Multi-level marketing promoter Sam Fawahl threatened legal action this week, demanding the removal of an online investigation linking him to the new PreLaunch Australia venture. He provided no evidence to back his claims.

Fawahl's email demanded the online investigation into PreLaunch Australia be pulled. He claimed the article held misleading information, cited an unauthorized photo, and alleged a serious privacy breach. He also warned of a cease and desist notice, stating he had contacted authorities.

All published information, however, was already publicly available.

The investigation started in late July, after PreLaunch Australia's extensive online launch. A lead from Troy Dooly at MLM HelpDesk revealed an email address in the website's public WHOIS records. This address linked directly to Fawahl. His Twitter account also promoted PreLaunch Australia at the same time. The income model referenced on the PreLaunch Australia site, The Beehive Strategy, further connected him.

Fawahl provided no specifics when asked to identify what was misleading or untrue. He offered no explanation, no counter-evidence, only continued threats.

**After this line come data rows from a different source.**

JX_bin_27_pep (JianfengLiu1/Biohydrogen_GEMs_iMeta): Lysine biosynthesis
Organism: an organism or community that the file does not name
6 reactions and 2 genes.
The model file names no subsystems; reactions are grouped by the subsystem or pathway that their identifiers have in BiGG, VMH, KEGG or MetaCyc.

- Acetyl-CoA + H2O + 2,3,4,5-Tetrahydrodipicolinate <-> CoA + N-Acetyl-L-2-amino-6-oxopimelate in the cytosol. L-2,3,4,5-tetrahydrodipicolinate N2-acetyltransferase (EC 2.3.1.-, 2.3.1.89), no gene assigned.
- L-Glutamate + N-Acetyl-L-2-amino-6-oxopimelate <-> 2-Oxoglutarate + N6-Acetyl-LL-2,6-diaminoheptanedioate in the cytosol. E N-acetyl-L,L-diaminopimelate aminotransferase (EC 2.6.1.-), encoded by JX_bin_27_GM000843.
- Acetyl-CoA + 2-Oxoglutarate + H2O + 2 H+ <-> CoA + 2 Hydroxybutane 1 2 4 tricarboxylate C7H7O7 in the cytosol. AACT, encoded by JX_bin_27_GM000077.
- 2 Hydroxybutane 1 2 4 tricarboxylate C7H7O7 <-> Homoisocitrate C7H7O7 in the cytosol. HCITI, no gene assigned.
- Homoisocitrate C7H7O7 + NAD+ <-> 2 Oxoadipate + CO2 + 3 H+ + NADH in the cytosol. HICITD, encoded by JX_bin_27_GM000077.
- H2O + N6-Acetyl-LL-2,6-diaminoheptanedioate <-> LL-2,6-Diaminoheptanedioate + Acetate in the cytosol. N-acetyl-L,L-diaminopimelate deacetylase (EC 3.5.1.47), no gene assigned.

Genes: JX_bin_27_GM000077, JX_bin_27_GM000843
Cardiolipin Biosynthesis CL(15:0/a-15:0/16:0/a-25:0) (SMP0300354)

Organism: Mus musculus
Category: Metabolite Pathway / Metabolic

Description
Cardiolipin (CL) is an important component of the inner mitochondrial membrane where it constitutes about 20% of the total lipid composition. It is essential for the optimal function of numerous enzymes that are involved in mitochondrial energy metabolism (Wikipedia). Cardiolipin biosynthesis occurs mainly in the mitochondria, but there also exists an alternative synthesis route for CDP-diacylglycerol that takes place in the endoplasmic reticulum. This second route may supplement this pathway. All membrane-localized enzymes are coloured dark green in the image. First, dihydroxyacetone phosphate (or glycerone phosphate) from glycolysis is used by the cytosolic enzyme glycerol-3-phosphate dehydrogenase [NAD(+)] to synthesize sn-glycerol 3-phosphate. Second, the mitochondrial outer membrane enzyme glycerol-3-phosphate acyltransferase esterifies an acyl-group to the sn-1 position of sn-glycerol 3-phosphate to form 1-acyl-sn-glycerol 3-phosphate (lysophosphatidic acid or LPA). Third, the enzyme 1-acyl-sn-glycerol-3-phosphate acyltransferase converts LPA into phosphatidic acid (PA or 1,2-diacyl-sn-glycerol 3-phosphate) by esterifying an acyl-group to the sn-2 position of the glycerol backbone. PA is then transferred to the inner mitochondrial membrane to continue cardiolipin synthesis. Fourth, magnesium-dependent phosphatidate cytidylyltransferase catalyzes the conversion of PA into CDP-diacylglycerol. Fifth, CDP-diacylglycerol--glycerol-3-phosphate 3-phosphatidyltransferase synthesizes phosphatidylglycerophosphate (PGP). Sixth, phosphatidylglycerophosphatase and protein-tyrosine phosphatase dephosphorylates PGP to form phosphatidylglycerol (PG). Last, cardiolipin synthase catalyzes the synthesis of cardiolipin by transferring a phosphatidyl group from a second CDP-diacylglycerol to PG. It requires a divalent metal cation cofactor.

Reactions among these elements
1. Dihydroxyacetone phosphate + NADH => Glycerol 3-phosphate + NAD; enzyme: Glycerol-3-phosphate dehydrogenase [NAD(+)], cytoplasmic (Gpd1)
2. CDP-DG(15:0/15:0) + Glycerol 3-phosphate => PGP(15:0/15:0) + Cytidine monophosphate; enzyme: CDP-diacylglycerol--glycerol-3-phosphate 3-phosphatidyltransferase, mitochondrial

Proteins
Glycerol-3-phosphate dehydrogenase [NAD(+)], cytoplasmic (Gpd1, P13707); Glycerol-3-phosphate dehydrogenase [NAD(+)], cytoplasmic (Gpd1, Q5DTS5); 1-Acyl-sn-glycerol-3-phosphate acyltransferase epsilon (Agpat5, Q9D1E8); 1-acyl-sn-glycerol-3-phosphate acyltransferase epsilon (Agpat5, Q8CGN6); Phosphatidate cytidylyltransferase 2 (Cds2, Q99L43); Phosphatidate cytidylyltransferase 2 (Cds2, Q6NSU1); CDP-diacylglycerol--glycerol-3-phosphate 3-phosphatidyltransferase, mitochondrial (Pgs1, Q8BHF7); CDP-diacylglycerol--glycerol-3-phosphate 3-phosphatidyltransferase, mitochondrial (Pgs1, Q8R4R7); Phosphatidylglycerophosphatase and protein-tyrosine phosphatase 1 (Ptpmt1, Q66GT5); Phosphatidylglycerophosphatase and protein-tyrosine phosphatase 1 (Ptpmt1, Q9D622); Glycerol-3-phosphate acyltransferase; Cardiolipin synthase

Genes in the diagram
Gpam, Crls1

Metabolites
CDP-DG(15:0/15:0); Coenzyme A; Cytidine monophosphate; Cytidine triphosphate; Dihydroxyacetone phosphate; Glycerol 3-phosphate; Hydrogen Ion; LysoPA(15:0/0:0); NAD; NADH; Oleoyl-CoA; PA(15:0/15:0); PG(16:0/16:0); PGP(15:0/15:0); Phosphate; Pyrophosphate; Tetradecanoyl-CoA ; Water

References
PMID 3027100, PMID 3755721, PMID 3015943, PMID 1721057, PMID 16682971, PMID 16141072
25. Cob(II)alamin transport via ABC system
   ATP [cytosol] + Cob(II)alamin [extracellular space] + H2O [cytosol] → ADP [cytosol] + Cob(II)alamin [cytosol] + H+ [cytosol] + phosphate [cytosol]
   Genes: (ERR2221290.contigs.RAST.CDS.516 or ERR2221290.contigs.RAST.CDS.2448) and (ERR2221290.contigs.RAST.CDS.2204 or ERR2221290.contigs.RAST.CDS.514 or ERR2221290.contigs.RAST.CDS.2446) and (ERR2221290.contigs.RAST.CDS.515 or ERR2221290.contigs.RAST.CDS.2447)

26. cellobiose transport via PEPPyr PTS
   cellobiose [extracellular space] + Phosphoenolpyruvate [cytosol] → 6-Phospho-beta-D-glucosyl-(1,4)-D-glucose [cytosol] + Pyruvate [cytosol]
   Genes: (ERR2221290.contigs.RAST.CDS.1133 and unknown gene) or ERR2221290.contigs.RAST.CDS.2579

27. L-cysteinylglycine transport via ABC system
   ATP [cytosol] + L-cysteinylglycine [extracellular space] + H2O [cytosol] → ADP [cytosol] + L-cysteinylglycine [cytosol] + H+ [cytosol] + phosphate [cytosol]
   Genes: ERR2221290.contigs.RAST.CDS.2946 or ERR2221290.contigs.RAST.CDS.2948 or ERR2221290.contigs.RAST.CDS.2947 or (ERR2221290.contigs.RAST.CDS.2950 or ERR2221290.contigs.RAST.CDS.2933)

28. CO2 Transporter via Diffusion
   CO2 [extracellular space] ⇌ CO2 [cytosol]

29. cobalt transport in/out via permease (no H+)
   Co2+ [cytosol] ⇌ Co2+ [extracellular space]
   Genes: ERR2221290.contigs.RAST.CDS.339 or ERR2221290.contigs.RAST.CDS.2485

30. D-Alanine Transport via Proton Symport
   D-alanine [extracellular space] + H+ [extracellular space] ⇌ D-alanine [cytosol] + H+ [cytosol]
   Genes: ERR2221290.contigs.RAST.CDS.2843

31. Deoxyribose transport via ABC system
   ATP [cytosol] + 2-deoxy-D-ribose [extracellular space] + H2O [cytosol] → ADP [cytosol] + 2-deoxy-D-ribose [cytosol] + H+ [cytosol] + phosphate [cytosol]
   Genes: ERR2221290.contigs.RAST.CDS.1269 and ERR2221290.contigs.RAST.CDS.1270 and ERR2221290.contigs.RAST.CDS.1271 and ERR2221290.contigs.RAST.CDS.1272

32. D-Lactate Transport via Proton Symport
   H+ [extracellular space] + D-lactate [extracellular space] ⇌ H+ [cytosol] + D-lactate [cytosol]

33. Ethanolamine transport in via proton symport
   Ethanolamine [extracellular space] + H+ [extracellular space] → Ethanolamine [cytosol] + H+ [cytosol]
   Genes: ERR2221290.contigs.RAST.CDS.2319

34. ethanol reversible transport via proton symport
   Ethanol [extracellular space] + H+ [extracellular space] ⇌ Ethanol [cytosol] + H+ [cytosol]

35. iron (II) transport via ABC system
   ATP [cytosol] + Fe2+ [extracellular space] + H2O [cytosol] → ADP [cytosol] + Fe2+ [cytosol] + H+ [cytosol] + phosphate [cytosol]
   Genes: ERR2221290.contigs.RAST.CDS.1301 or ERR2221290.contigs.RAST.CDS.1739 or ERR2221290.contigs.RAST.CDS.973

36. iron (III) transport via ABC system, EC 3.6.3.30
   ATP [cytosol] + Fe3+ [extracellular space] + H2O [cytosol] → ADP [cytosol] + Fe3+ [cytosol] + H+ [cytosol] + phosphate [cytosol]

37. Ferrichrome transport via ABC module
   ATP [cytosol] + Ferrichrome [extracellular space] + H2O [cytosol] → ADP [cytosol] + Ferrichrome [cytosol] + H+ [cytosol] + phosphate [cytosol]
   Genes: unknown genes and ERR2221290.contigs.RAST.CDS.2220 and unknown gene

38. iron (III) dicitrate transport via ABC system
   ATP [cytosol] + 2 Citrate [extracellular space] + Fe3+ [extracellular space] + H2O [cytosol] → ADP [cytosol] + 2 Citrate [cytosol] + Fe3+ [cytosol] + H+ [cytosol] + phosphate [cytosol]
   Genes: ERR2221290.contigs.RAST.CDS.2203 or ERR2221290.contigs.RAST.CDS.2202

39. formate transport in via proton symport
   Formate [extracellular space] + H+ [extracellular space] ⇌ Formate [cytosol] + H+ [cytosol]
   Genes: ERR2221290.contigs.RAST.CDS.1888
One subsystem of Citrobacter_youngae_Metacyc (JunGeng/Microbiota-D3), a genome-scale metabolic model of Citrobacter youngae: 3 reactions and 3 genes.

- alpha-D-glucopyranose 1-phosphate + H+ + dTTP => dTDP-alpha-D-glucose + diphosphate in the system. glucose-1-phosphate thymidylyltransferase;dTDP-glucose pyrophosphorylase (EC 2.7.7.24), encoded by rfbA [WP_048214064.1].
- dTDP-alpha-D-glucose => dTDP-4-dehydro-6-deoxy-alpha-D-glucopyranose + H2O in the system. dTDP-glucose 4,6-dehydratase;dTDP-D-glucose 4,6-dehydratase;dTDP-glucose-4,6-dehydratase (EC 4.2.1.46), encoded by WP_124022119.1.
- dTDP-2,6-dideoxy-D-glycero-hex-2-enos-4-ulose + NADH-P-OR-NOP + 2 H+ => dTDP-4-dehydro-2,6-dideoxy-alpha-D-allose + NAD(P)+ in the system. dTDP-(2R,6S)-6-hydroxy-2-methyl-3-oxo-3,6-dihydro-2H-pyran-4-olate 3-ketoreductase (dTDP-4-dehydro-2,6-dideoxy-alpha-D-allose-forming), encoded by QRZ63_RS17840 [WP_048213112.1]. PMID 18345667.

Subsystem: dTDP-L-mycarose biosynthesis
1196186.3 (emmamglass/PATHGENN): Pentose and glucuronate interconversions
Organism: Listeria monocytogenes serotype 1/2a str. 08-7669
8 reactions and 10 genes.
The model file names no subsystems; reactions are grouped by the subsystem or pathway that their identifiers have in BiGG, VMH, KEGG or MetaCyc.

1. GALU (rxn38117_c), EC 2.7.7.9
   UTP + Glucose-1-phosphate <-> UDP-glucose + PPi  (cytosol)
   Genes: lmo:lmo1078

2. Atp:L-Xylulose 1-Phosphotransferase (rxn01390_c), EC 2.7.1.5
   L-Lyxulose + ATP <-> L-Xylulose 1-phosphate + ADP + H+  (cytosol)
   Genes: lmn:LM5578_0009

3. L-Xylulose 1-Phosphate Glycolaldehyde-Lyase (Glycerone-Phosphate-Forming) (rxn01308_c), EC 4.1.2.19
   L-Xylulose 1-phosphate <-> Glycolaldehyde + Glycerone-phosphate  (cytosol)
   Genes: lmn:LM5578_0011

4. CTP:D-ribitol-5-phosphate cytidylyltransferase (rxn02089_c), EC 2.7.7.40
   Ribitol 5-phosphate + CTP <-> CDP-ribitol + PPi  (cytosol)
   Genes: lmo:lmo1086

5. 2,3-cis-polyol(DPN) dehydrogenase (C3-5) (rxn37675_c), EC 1.1.1.9
   Xylitol + NAD <-> D-Lyxulose + NADH + H+  (cytosol)
   Genes: lmo:lmo2663 or lmn:LM5578_0196 or lmn:LM5578_0529

6. D-Ribitol-5-phosphate:NADP+ 2-oxidoreductase (rxn01113_c), EC 1.1.1.137, 1.1.1.405
   NADP + Ribitol 5-phosphate <-> NADPH + H+ + D-Ribulose5-phosphate  (cytosol)
   Genes: lmo:lmo1087

7. D-xylose:NADP+ 1-oxidoreductase (rxn15188_c), EC 1.1.1.179
   beta-D-Xylose + NADP <-> D-Xylonolactone + NADPH + H+  (cytosol)
   Genes: ppeo:ABE82_04575

8. Ribulose Phosphate 3 Epimerase (rxn33862_c), EC 5.-.-.-, 5.1.3.1, 5.1.3.22
   L-ribulose-5-phosphate <-> L-Xylulose 5-phosphate  (cytosol)
   Genes: src:M271_39285
Gut microbiome atlas model msp_1584: Biosynthesis of unsaturated fatty acids
Organism: Pseudoflavonifractor capillosus (metagenomic species pangenome msp_1584)
11 reactions.
The model file names no subsystems; reactions are grouped by the subsystem or pathway that their identifiers have in BiGG, VMH, KEGG or MetaCyc.

1. rxn07573, EC 1.1.1.-
   NADPH + H+ + 3-Oxostearoyl-CoA -> NADP + 3-Hydroxystearoyl-CoA  (cytosol)

2. fatty-acid-CoA thioesterase (octadecanoate), EC 3.1.2.2
   H2O + strcoa -> CoA + H+ + ocdca  (cytosol)

3. Icosanoyl-CoA hydrolase, EC 3.1.2.2
   H2O + Icosanoyl-CoA -> CoA + H+ + Arachidic acid  (cytosol)

4. Oleoyl-CoA hydrolase, EC 3.1.2.2
   H2O + Oleoyl-CoA -> CoA + H+ + Oleate  (cytosol)

5. Linoleoyl-CoA hydrolase, EC 3.1.2.2
   H2O + Linoleoyl-CoA -> CoA + H+ + Linoleate  (cytosol)

6. rxn11713, EC 3.1.2.2
   H2O + alpha-Linolenoyl-CoA -> CoA + H+ + Linolenate  (cytosol)

7. rxn11714, EC 3.1.2.2
   H2O + (5Z,8Z,11Z,14Z,17Z)-Icosapentaenoyl-CoA -> CoA + H+ + Eicosapentaenoic acid  (cytosol)

8. rxn11715, EC 3.1.2.2
   H2O + (4Z,7Z,10Z,13Z,16Z,19Z)-Docosahexaenoyl-CoA -> CoA + H+ + Docosahexaenoic acid  (cytosol)

9. rxn11716, EC 3.1.2.2
   H2O + gamma-Linolenoyl-CoA -> CoA + H+ + Gamolenic acid  (cytosol)

10. rxn11717, EC 3.1.2.2
   H2O + 8,11,14-Icosatrienoyl-CoA -> CoA + H+ + 8,11,14-Icosatrienoate  (cytosol)

11. rxn11718, EC 3.1.2.2
   H2O + Arachidonyl-CoA -> CoA + H+ + Arachidonate  (cytosol)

The response to Fawahl's demands clarified the facts. The email address originated from a publicly listed WHOIS database. The photo came from a YouTube video Fawahl uploaded himself. All published material fell under fair use protections for commentary and journalism. Fawahl was directly asked if he denied involvement with PreLaunch Australia and The Beehive Strategy. No answer followed.

An added irony exists in PreLaunch Australia's own website. It displays logos from CNN, FOX NEWS, ABC, NBC, Mastercard, and Google across its pages. These are copyrighted materials, used without permission or licensing. The site's disclaimer acknowledges this practice. Yet Fawahl still threatened legal action over a single photograph and public information, even as his own venture used major corporate trademarks without authorization.

This pattern is common in multi-level marketing investigations. Promoters often resort to legal threats when they cannot defend their business model with facts. Cease and desist letters appear. Claims of privacy violations surface. The objective is not to challenge the reporting itself, but to silence it.

But when all information is drawn from public sources and properly attributed, there is nothing to silence. The facts stand on their own.